Paolo GENTILONI Giancarlo GIORGETTI (Minister for Economic Affairs and Finance, Italy)
Si scrive Patto di stabilità, si legge campagna elettorale. La gran disfida è già iniziata. Le elezioni europee di giugno prossimo incombono. E mentre i partiti iniziano ad affastellare le liste e qualche candidato già comincia a fare incetta di spazi pubblicitari, ai più alti livelli istituzionali la sfida si gioca sui temi caldi, anzi caldissimi. Il Patto di stabilità, per esempio. Il braccio di ferro è già iniziato. Il ministro dell’Economia Giancarlo Giorgetti, solitamente sobrio e misuratissimo quando c’è da parlare d’Ue, ha sparato a palle incatenate contro Bruxelles. E lo ha fatto parlando a un convegno dedicato al ruolo degli enti locali in chiave europea: “Io vedo in questo momento una pericolosissima involuzione burocratica a livello europeo, una specie di bolla incapace di dare risposte ai problemi nuovi posti dalle sfide globali”. Una frase basta a svelare che il re, o meglio, la Commissione e il sistema istituzionale comunitario, non solo è nudo ma imbelle, impotente e in balia degli eventi.

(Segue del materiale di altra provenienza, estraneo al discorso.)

Paper: PMC7884591
Gene lists read by software from the paper's tables and supplementary files (Rummagene). Names were converted to human gene symbols, whatever the organism studied; row order is not kept.

Column: 13321_2021_493_MOESM1_ESM.docx-0-Receptor; 13321_2021_Article_493.nxml--Receptor
Caption: The outline of our work is shown in the flow chart of Fig. **1**  Additional file 1: Table S1. Lists the name, entry code, resolution, released date and deposition author for each receptor studied in this paper. Table S3. Lists the RMSE, MAE, R2 and PI values before and after calibration of the Glide docking scores under the conditions of different CSE function and fingerprint. Table S4. Lists the difference of metrics for the measurement of docking performance before and after the calibration, i.e., dRMSE, dMAE, dR2 and dPI for the Glide scoring function. Table S5. Lists and Figure S1. Shows the RMSE, MAE, R2 and PI values before and after calibration of the AutoDock Vina docking scores under the conditions of different CSE functions and fingerprints. Table S6. Shows RMSE, MAE, R2 and PI values before and after calibration of Glide docking scores for compounds in the external test sets from DUD-E database. Figure S2. Shows the comparison of RMSE, MAE, R2 and PI values before and after the calibration of the Glide docking scores for A2AR and CFX external test sets using the best hybrid scoring function (FP2 fingerprint with CSE = S4). Table S7. Displays AUC, EF1 % and EF10 % values before and after calibration of Glide docking scores for compounds in the external test sets from DUD-E database. Figure S3. Shows ROC curves before and after calibration of the Glide docking scores for A2AR and CFX external test sets
Genes (6): CNR1 DRD2 OPRM1 KDR MAPK1 CHRM1
Column: 41467_2020_17477_MOESM5_ESM.xlsx-A_Myeloid_cells-Unnamed_1
Caption: and controlling FDR at 5% using permutation-determined P-values (‘Methods’). In myeloid cells, we identified 1**2**  Supplementary Data 2
Genes (121): ACER3, ACSL5, ADORA2B, ADRB2, ADSS2, AP2S1, ARHGEF1, C12orf57, C3AR1, CCDC32, CCL14, CCL24, CD151, CD1A, CD48, CD55, CD9, CDK5RAP2, CHSY1, CMAS, CNOT3, COG5, CPEB4, CPOX, CTSC, CTSH, CXCL16, CYTIP, CYTL1, DDX55, DNAAF1, DNAJC8, DNTTIP1, DOCK7, DTX2, DUSP14, DYSF, EIF2B2, EMP3, FOXRED1, FPR1, GAA, GASK1B, GLIPR1, GNG11, GP1BA, GSDME, HK2, HOXB2, KCNK13, KIF14, KTN1, LACTB, LILRA2, LILRB4, LY86, MAP1S, MB21D2, MICA, MKNK1, MOB3C, MPZL1, MRPL54, MRPS6, MS4A14, MTERF2, MYO15B, NAPRT, NDUFA3, NDUFAF1, NFE2L3, NFKB1, NMT2, NOP16, NUP43, OR4A16, OSCAR, OXR1, POMZP3, PPARG, PROCR, RDX, RHOU, RNASE1, RNASET2, RNF167, RPL22L1, S100P, SARS2, SETDB2, SH3PXD2A, SIGLEC12, SLC11A1, SLC25A13, SLC39A8, SLC43A2, SLF1, SPINK1, SPP1, SPPL2A, SRXN1, SYNM, TACSTD2, TAMM41, TGM3, THBS1, TIMM22, TMEM9, TPCN2, TREM1, TREML4, UBE2J1, UHMK1, VAMP4, VASH1, VASP, VNN1, VNN2, VSTM1, YIPF5, ZHX2
Paper: PMC11370606
Gene lists read by software from the paper's tables and supplementary files (Rummagene). Names were converted to human gene symbols, whatever the organism studied; row order is not kept.

Column: media-3.xlsx-neuronal_only-Gene
Genes (610): ERC2, MAP1A, SCN1A, TMEM151A, TUBB2A, TCAF1, GNAZ, CHD5, PDIA2, ACTR1A, ATRNL1, AVIL, PPP2R2C, SLC24A2, P2RX3, YWHAZ, TAGLN3, PFKM, CLPTM1, ATCAY, SLC2A6, SCG2, RTN2, B4GAT1, CDH18, TUBA1A, MOAP1, STX1B, TMEM63B, TMEM130, HSD17B12, SPOCK2, PPP3CA, ARL6IP5, GPC5, TAC1, NEFM, PNMA1, PTPRN, G3BP2, EMC4, DCTN3, HSPA9, REEP5, HSPA8, NMB, EML2, NAP1L5, FABP3, FGF13, AMPH, GNB5, NDRG4, MDH1, PRDX2, NTRK1, SCG3, GOLM1, CYB5R1, EPDR1, SCG5, ATP6V1H, GDE1, UBA1, TMEM179, KCTD8, AP2M1, FKBP1B, SDHA, PRDX5, SCARB2, ATP6V0D1, SNAP91, SACS, RAB11FIP4, NCS1, CLU, RAB3D, TPGS2, MID1IP1, ASB6, OSBPL8, LDHB, FRMPD3, YWHAH, ASIC1, LONRF2, LANCL3, RTN3, APC, EEF1A2, KCNH2, G6PC3, ACLY, DNAJC6, PSMD2, EMC3, SYT7, NAP1L3, STBD1, SCRT1, CNTNAP2, DNER, LPAR3, SPOCK1, RAB3A, ALDOC, PTGIR, MAPT, UBE2O, TSPYL1, CACNA1B, ANK1, VSTM2A, AHSA1, ENO2, NIPAL3, TMEM59L, ATP5IF1, PREPL, GDAP1, HSP90AB1, WIPF3, ELAVL3, HSPB8, DKK3, LGI3, DPYSL5, ATP6V0E1, FRY, CDKN2D, APC2, SCD5, DISP2, KIF5A, CD24, HMOX2, KCNA4, COX6A1, SYT11, TPRG1L, SLC6A17, TLX3, SH3GL2, CISD1, PCBD1, PRKCZ, GDI1, ZNF622, POU4F1, ATP8A2, NRXN2, LARP1, VAMP1, SLC22A17, STX1A, FBXL16, SCN2B, KCND3, SLC27A4, PPIA, ELAVL4, BRSK1, LINGO1, LRP3, WFS1, PCP4, SST, HARS1, LGALS1, HTR3A, PKM, HSPA1B, TMEM63C, SV2A, RGS7BP, KCNQ2, HTRA1, PRKCE, FBLL1, TMEM178B, PHYHIPL, KIF5C, CHGA, ELOVL4, BSN, ADGRG2, REEP1, EPB41L1, PDZD7, NEFL, CSDE1, CDIP1, ATP5F1B, STS, DPYSL2, ACSL6, PPP1R7, NME2, TBCB, PRDX1, VSTM2B, YWHAQ, UCHL1, SNCG, PFKP, KIAA0319, UNC13A, VDAC3, ABCA3, TUBB2B, RABAC1, SPOCK3, CDC50A, VSTM2L, NCDN, CRELD1, DPYSL3, GALNT8, AGT, NUDCD3, MRGPRE, PCBP3, BSCL2, SLC7A14, RGS4, DEGS1, GOT2, DHCR24, CACNA2D2, PPEF1, SAMD14, MAP1LC3B, RNF187, MAP1B, ARL8A, AGPAT3, SERTM1, CDK5R2, ADD2, RSPO2, APBB1, ATL1, MANEAL, SEZ6L2, MAGEE1, PTPA, KCTD16, PCSK1N, ATP2B2, CLCN4, NSF, LGALS3BP, CTNNA2, STUB1, SNPH, PRUNE2, CALM3, KCNK3, NDUFAB1, GAP43, SGPP2, CPNE9, SRXN1, CAMK2G, PRPH, SLC25A25, PAFAH1B3, CPNE3, DOK4, CLTC, ACOT7, CASKIN1, HSPH1, KLC2, ENDOD1, RAB7A, UHMK1, DCTN2, CHCHD2, DNM1, DCTN1, HOXD1, TMEM176A, VAMP2, CAPN1, DNAJA4, ATP6V1A, GABRG2, MIGA1, ARL6IP1, PSMD1, ATP1A3, GNG3, NPTX1, CAP2, PLBD2, ANO5, CD44, MAPK8IP2, HSP90AA1, STAC, SLC7A13, MAP6, RAB3C, CALM1, SCN10A, AP2S1, ELAVL2, NRIP3, GHITM, VGF, TUBA4A, ANKRD52, GNAO1, CKAP5, PNMA2, OPA1, PAFAH1B2, GRIN1, AP3B2, SLC17A6, NCOA7, NECTIN1, PSMD12, CALM2, STMN4, TMEM132E, TPBGL, AMIGO1, DRGX, PEG3, DYNLT3, MAP7D2, GABRB3, PSMA7, PPP2R5B, TLCD3B, HCN2, SULT4A1, SAP18, RTN4, IRGQ, NDUFS1, DNM1L, MTCL3, PRNP, TTLL7, ADAM11, CDS2, PTDSS1, VSNL1, INSYN1, SYN1, CORO2A, SERINC1, RETREG2, BEX4, ASIC3, GALNT9, CPLX2, ICMT, RIMS3, NUP93, NEFH, STMN3, RCAN2, OPCML, ATP1B1, REEP2, SYNM, TRIM67, CNTNAP1, GFRA2, CALY, DYNC1LI1, NACAD, RBFOX1, CAPN5, APBA1, ARHGAP44, CPNE6, YWHAB, RIMKLA, ATP5F1A, CAMK2A, ARHGDIA, OPRM1, NDUFB9, TUBB4B, WDR47, CHGB, ARHGDIG, CCSER2, PRAF2, RTN1, DHCR7, TM2D2, NAPB, DIRAS1, CALCA, IL31RA, DYNLL2, PIN1, RAB6A, L1CAM, FNDC5, UQCRC1, RYR2, NTNG2, YWHAG, TAFA3, DBNDD1, SYT1, GABBR2, APLP2, SYP, SCAMP5, GP1BB, CMAS, GPR161, LYNX1, PTPRT, NSG1, SCN3B, ATP6V1E1, ZDHHC2, ASPNAT, FXR2, LXN, TPPP3, SYT4, TRAPPC3L, CHPF, NIPA1, JPH4, TSPO2, ENO1, ADCYAP1, FSD1, PAFAH1B1, KCNT1, FXYD7, RAB15, THY1, RPH3A, CDK16, ATP5MC3, AKAP6, UBB, CCDC6, ACHE, PSAP, SLC25A4, ABHD2, CALCB, PTPRA, TTBK1, ANK2, CEND1, CRMP1, NAP1L2, MCF2L2, APLP1, DGKH, PFN2, SLC9A6, FBXO2, SLITRK3, DPP6, MARK1, JPH3, KCNB2, PODXL2, CDIPT, ALCAM, BICDL1, TTC1, NDRG3, TOMM5, KCNB1, MPPED2, SCN4B, TOMM20, VAT1, TMEFF2, VDAC2, INA, GOT1, RTN4RL2, PPM1J, UBASH3B, NDFIP1, DMTN, FAM234B, TOMM34, GABRA2, NDUFC2, COXFA4, CYFIP2, MAP3K9, PLD3, SPTBN4, STMN2, SRPRB, PIRT, USP5, APOL2, AP2A1, RET, TMEM35A, MAPRE2, NME1, FGF12, CADPS, SUSD2, CPNE4, PCSK2, PSMC3, KCND1, PCMT1, HADHA, SEPTIN5, PCLO, PSMB5, ATP6V1G2, USP11, SYNGR1, SYNGR3, RAB6B, ATP2B3, MVK, ATP6V0E2, DDX24, AP1S1, ENTREP3, TPD52, BEX1, ECE2, SCN8A, ACTR10, SYT2, MAST1, PSMB4, DNAJA2, TMEM255A, OGDHL, WSB2, PCSK1, CPE, CAMK2N2, SARAF, SYT9, TXNL1, SPHKAP, COX4I1, NAPA, SOD1, DYNC1I2, RGMB, PVALB, MAP9, C9orf78, KCNS1, RUNDC3A, CNTN1, PGM2L1, CNTN2, PDZD8, SNRPN, ATP5F1D, LANCL1, NRXN1, EDIL3, BTBD2, SLC6A15, PDP1, FAM131B, ATP6AP2, NMNAT2, KLC1, S100A10, DHRS7, EPRS1, TMX4, FRMPD1, SPTBN2, MFN2, KIF21A, SLC25A23, TNFRSF21, MDH2, SPIRE2, CAMLG, CHST8, SYBU, TMEM14A, KIF3A, SEC11C, KIFAP3, ATP6V0C, DDX1, SCN9A, SLC38A11, SNAP25, PHF24, ADAM23, SCN11A, DYNC1H1, ADAM22

Column: media-3.xlsx-cytokines-Gene
Genes (139): CXCL13, WNT16, CXCL11, TNFSF9, TNFSF13B, BMP7, IL10, CCL26, GDF5, CCL1, CYTL1, BMP8A, WNT7A, IL16, IK, GDF11, LEFTY1, IL17F, CX3CL1, CCL28, BMP6, CCL23, WNT9A, GDF6, TNFSF10, WNT10A, IL5, INHBA, IL11, CCL7, WNT5A, CCL2, BMP4, CXCL8, IL18BP, WNT11, CCL4, IL26, IL18, IL7, CD40LG, IL23A, CCL27, IL1B, GDF10, FASLG, CCL13, SPP1, CCL5, GDF3, INHA, CCL21, IFNA17, SCGB1A1, MSTN, TNFSF4, IL25, TNFSF8, FLT3LG, EPO, WNT4, TNF, CCL4L2, TNFSF18, CXCL9, CCL15, XCL2, CNTF, TNFSF14, XCL1, NODAL, LEFTY2, TGFB2, CXCL10, WNT3, IL27, TNFSF15, IL6, TNFSF12, CXCL16, INHBB, TGFB3, WNT5B, CCL11, WNT2, TNFSF13, CXCL2, IL33, WNT7B, IL15, WNT9B, CXCL5, OSM, CCL19, CCL17, CCL3, EDA, CCL14, PF4V1, CCL8, BMP3, BMP2, WNT6, IL17B, IL1A, CXCL1, CCL18, TGFB1, IL1RN, CXCL3, CSF1, IL24, WNT2B, IL17D, KITLG, LIF, CXCL6, CCL20, IL34, CD70, CLCF1, CCL16, CCL22, GDF15, IL12A, LTB, IL17C, GDF9, BMP5, BMP8B, CCL25, PF4, LEP, WNT10B, IL32, IFNL3, GDF7, LTA, IL37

Ma Giancarlo Giorgetti, che non è certo un temerario garibaldino ma, al contrario, un politico navigato e aduso a misurare i suoi interventi, motiva la sua profonda critica all’attuale stato di cose in casa Ue. E lo fa partendo da uno dei temi più delicati del dibattito pubblico, cioè quello delle infrastrutture italiane: “Sicuramente è un problema finanziario – ha spiegato il titolare del Mef – ma non possiamo dimenticare il problema dei vincoli di bilancio anche in termini di infrastrutture, perché se le regole che ci siamo messi a livello europeo penalizzano gli investimenti, li considerano come una spesa da limitare, da censurare diventa molto difficile non solo realizzare le opere, ma competere a livello globale nella transizione energetica e quant’altro”. Scacco matto ai rigoristi. Che, a furia di demonizzare debito e spese, hanno finito per congelare lo sviluppo e la visione a lungo termine del futuro dell’Europa. Tra le righe, un messaggio neanche troppo velato a Berlino e ai suoi soci “frugali” che tirano i cordoni della borsa in vista del nuovo Patto di stabilità. La Germania, che ispira falchi e Savonarola del debito, non ne vuol sapere di allentare la morsa. E nemmeno di concedere che, fuori dai termini del Patto, ci siano i fondi spesi per spese militari (leggi Ucraina) e per le infrastrutture (cioè il Pnrr). Insomma, lascia intendere Giorgetti, se l’Europa continua a mostrarsi così arcigna, non c’è da attendersi grandi cose per il futuro. Non solo dell’Italia, ma di tutto il Vecchio Continente.
Ma a Bruxelles, evidentemente, non la pensano così. Paolo Gentiloni, commissario Ue all’Economia, ha fiducia nei funzionari comunitari. L’importante è dire di sì. Poi si vedrà. A “In mezz’ora” su Raitre, Gentiloni, a proposito del Patto di Stabilità che verrà, ha dichiarato: “L’obiettivo che tutti si debbono porre è di raggiungere nelle prossime settimane un’intesa almeno politica sulle nuove regole di bilancio”. In pratica, ha suggerito, cerchiamo di essere tutti sulla stessa linea. Possibilmente, quella della Germania. Poi, non c’è da affidarsi alla divina provvidenza ma alla magnanimità dei burocrati brussellesi. Come le vie del Signore sono infinite, infinita è pure, secondo Gentiloni “la creatività per creare o immaginare periodi transitori negli uffici di Bruxelles”. Il commissario ha un compito che non è certo invidiabile. Deve, dal punto di vista politico, ottenere dal governo italiano il via libera a un nuovo Patto di Stabilità che, per il momento, scontenta tutti. Così facendo, con la promessa di un periodo di transizione, di liberi tutti, inchioderebbe il centrodestra alla responsabilità, condivisa con il Pd, di aver accettato uno strumento che, in fondo, non sembra soddisfare le necessità di un Paese che è sì iper-indebitato ma che ha bisogno urgente di spendere, di investire se non vuole perdere l’ultima chiamata per la competitività, tentando di dare una scossa a un’economia che vacilla pericolosamente. Gentiloni, da buon commissario Ue, insieme alla carotina della proroga evoca il bastone del giudizio sulla manovra. Arriverà il 21 novembre, subito dopo quello delle altre due agenzie di rating che mancano all’appello, Moody’s e Fitch. Si scrive patto di stabilità, si legge campagna elettorale.